▶ YOUR GOAL
Would you output the entries below only from the line containing "Glycolysis via Dihydroxyacetone phosphate" through the line containing "The model assigns", exactly as they stand and with both ends included?

▶ EXTRACTED ENTRIES
Organism: Homo sapiens
Category: Metabolic

Summary
A triglyceride (TG, triacylglycerol, TAG, or triacylglyceride) is an ester derived from glycerol and three fatty acids. Triglycerides are the main constituents of body fat in humans and other animals, as well as vegetable fat. They are also present in the blood to enable the bidirectional transference of adipose fat and blood glucose from the liver, and are a major component of human skin oils. (Wikipedia) De novo biosynthesis of triglycerides is also known as the phosphatidic acid pathway, and it is mainly associated with the liver and adipose tissue. All membrane-localized enzymes are coloured dark green in the image. First, dihydroxyacetone phosphate (or glycerone phosphate) from glycolysis is used by the cytosolic enzyme glycerol-3-phosphate dehydrogenase [NAD(+)] to synthesize sn-glycerol 3-phosphate. Second, the mitochondrial outer membrane enzyme glycerol-3-phosphate acyltransferase esterifies an acyl-group to the sn-1 position of sn-glycerol 3-phosphate to form 1-acyl-sn-glycerol 3-phosphate (lysophosphatidic acid or LPA). The next three steps are localized to the endoplasmic reticulum membrane. The enzyme 1-acyl-sn-glycerol-3-phosphate acyltransferase converts LPA into phosphatidic acid (1,2-diacyl-sn-glycerol 3-phosphate) by esterifying an acyl-group to the sn-2 position of the glycerol backbone. Next, magnesium-dependent phosphatidate phosphatase catalyzes the conversion of phosphatidic acid into diacylglycerol. Last, the enzyme diacylglycerol O-acyltransferase synthesizes triacylglycerol from diacylglycerol and a fatty acyl-CoA.

Proteins
Glycerol-3-phosphate acyltransferase 1, mitochondrial (GPAM, Q9HCL2); Glycerol-3-phosphate dehydrogenase [NAD(+)], cytoplasmic (GPD1, P21695); 1-acyl-sn-glycerol-3-phosphate acyltransferase alpha (AGPAT1, Q99943); Diacylglycerol O-acyltransferase 1 (DGAT1, O75907); Phosphatidate phosphatase LPIN1 (LPIN1, Q14693)

Metabolites
Anteisoheneicosanoyl-CoA; Anteisoheptadecanoyl-CoA; Coenzyme A; DG(a-21:0/a-17:0/0:0); Dihydroxyacetone phosphate; Glycerol 3-phosphate; Hydrogen Ion; Isodocosanoyl-CoA; LPA(a-21:0/0:0); NAD; NADH; PA(a-21:0/a-17:0); Phosphate; TG(a-21:0/a-17:0/i-22:0); Water

Reactions and transport
1. NADH + Dihydroxyacetone phosphate + Hydrogen Ion => NAD + Glycerol 3-phosphate; catalysed by Glycerol-3-phosphate dehydrogenase [NAD(+)], cytoplasmic (GPD1)
2. Anteisoheneicosanoyl-CoA + Glycerol 3-phosphate => Coenzyme A + LPA(a-21:0/0:0); catalysed by Glycerol-3-phosphate acyltransferase 1, mitochondrial (GPAM)
3. Anteisoheptadecanoyl-CoA + LPA(a-21:0/0:0) => Coenzyme A + PA(a-21:0/a-17:0); catalysed by 1-acyl-sn-glycerol-3-phosphate acyltransferase alpha (AGPAT1)
4. Water + PA(a-21:0/a-17:0) => DG(a-21:0/a-17:0/0:0) + Phosphate; catalysed by Phosphatidate phosphatase LPIN1 (LPIN1)
5. DG(a-21:0/a-17:0/0:0) + Isodocosanoyl-CoA => Coenzyme A + TG(a-21:0/a-17:0/i-22:0); catalysed by Diacylglycerol O-acyltransferase 1 (DGAT1)

Linked pathways
Glycolysis via Dihydroxyacetone phosphate

References
PMID 18238778, PMID 21873652, PMID 16214399, PMID 8944226, PMID 24549054, PMID 7772607, PMID 14702039, PMID 17974005

Pathway: De Novo Triacylglycerol Biosynthesis TG(a-21:0/a-17:0/i-22:0) (SMP0038326, PW039230)
One subsystem of Path2Models BMID000000142301, a genome-scale metabolic model of Treponema pallidum subsp. pallidum str. Mexico A: 4 reactions and 2 genes.
The model assigns no subsystems; reactions are grouped by the KEGG pathway of their KEGG reaction. Arrows are two-way because the pipeline did not curate directions.

- 3-phospho-D-glycerate ⇌ 2-phospho-D-glycerate in the intracellular. 2-Phospho-D-glycerate 2,3-phosphomutase (EC 5.4.2.1, 5.4.2.4), encoded by TPAMA_0168.
- NH4(+) + dihydrolipoylprotein + (6R)-5,10-methylenetetrahydrofolate ⇌ (6S)-5,6,7,8-tetrahydrofolate + S(8)-aminomethyldihydrolipoylprotein in the intracellular. S-aminomethyldihydrolipoylprotein:(6S)-tetrahydrofolate aminomethyltransferase (ammonia-forming) (EC 2.1.2.10), encoded by TPAMA_0329.
- (6R)-5,10-methylenetetrahydrofolate + H2O + glycine ⇌ L-serine + (6S)-5,6,7,8-tetrahydrofolate in the intracellular. 5,10-Methylenetetrahydrofolate:glycine hydroxymethyltransferase (EC 2.1.2.1), encoded by TPAMA_0329.
- L-serine + glyoxylate ⇌ glycine + 3-hydroxypyruvate in the intracellular. L-Serine:glyoxylate aminotransferase (EC 2.6.1.45), encoded by TPAMA_0329.

Subsystem: Glycine, serine and threonine metabolism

▶ RESPONSE FOR THIS EXERCISE
Glycolysis via Dihydroxyacetone phosphate

References
PMID 18238778, PMID 21873652, PMID 16214399, PMID 8944226, PMID 24549054, PMID 7772607, PMID 14702039, PMID 17974005

Pathway: De Novo Triacylglycerol Biosynthesis TG(a-21:0/a-17:0/i-22:0) (SMP0038326, PW039230)
One subsystem of Path2Models BMID000000142301, a genome-scale metabolic model of Treponema pallidum subsp. pallidum str. Mexico A: 4 reactions and 2 genes.
The model assigns no subsystems; reactions are grouped by the KEGG pathway of their KEGG reaction. Arrows are two-way because the pipeline did not curate directions.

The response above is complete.